Organism: Rattus norvegicus (translated from human by orthology)
Evidence: text mining, prediction, high-throughput screens or automatic expansion of pathway diagrams; not curated as such by hand

Text-mined or predicted regulation:
1. A6JX14 induces transcription of [this gene product] [ExTRI; PMID 15922873]
2. Fos (Protein c-Fos) induces transcription of [this gene product] [ExTRI; PMID 16835357]
3. Hes1 (Transcription factor HES-1) induces transcription of [this gene product] [ExTRI; PMID 22525134]
4. Hnf4a induces transcription of [this gene product] [ExTRI, PAZAR, DoRothEA confidence D; PMID 22751438]
5. Pax6 (Paired box protein Pax-6) induces transcription of [this gene product] [ExTRI; PMID 22525134]
6. Transcription factors without a cited paper, each regulates transcription of [this gene product]: A0A8I5ZMQ8, E2f4, Ets1, Foxa1, Gata3, Mitf, Tfap2c [PAZAR, DoRothEA confidence D]; A6IQQ6, Snapc4 [ReMap, DoRothEA confidence D]; Taf1 [ENCODE-proximal]

Target: A0A8I6AWL3
Identifier: A0A8I6AWL3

* **Action item**
The response should consist of all the entries, reproduced word for word.

* **Solution to the problem**
Organism: Rattus norvegicus (translated from human by orthology)
Evidence: text mining, prediction, high-throughput screens or automatic expansion of pathway diagrams; not curated as such by hand

Text-mined or predicted regulation:
1. A6JX14 induces transcription of [this gene product] [ExTRI; PMID 15922873]
2. Fos (Protein c-Fos) induces transcription of [this gene product] [ExTRI; PMID 16835357]
3. Hes1 (Transcription factor HES-1) induces transcription of [this gene product] [ExTRI; PMID 22525134]
4. Hnf4a induces transcription of [this gene product] [ExTRI, PAZAR, DoRothEA confidence D; PMID 22751438]
5. Pax6 (Paired box protein Pax-6) induces transcription of [this gene product] [ExTRI; PMID 22525134]
6. Transcription factors without a cited paper, each regulates transcription of [this gene product]: A0A8I5ZMQ8, E2f4, Ets1, Foxa1, Gata3, Mitf, Tfap2c [PAZAR, DoRothEA confidence D]; A6IQQ6, Snapc4 [ReMap, DoRothEA confidence D]; Taf1 [ENCODE-proximal]

Target: A0A8I6AWL3
Identifier: A0A8I6AWL3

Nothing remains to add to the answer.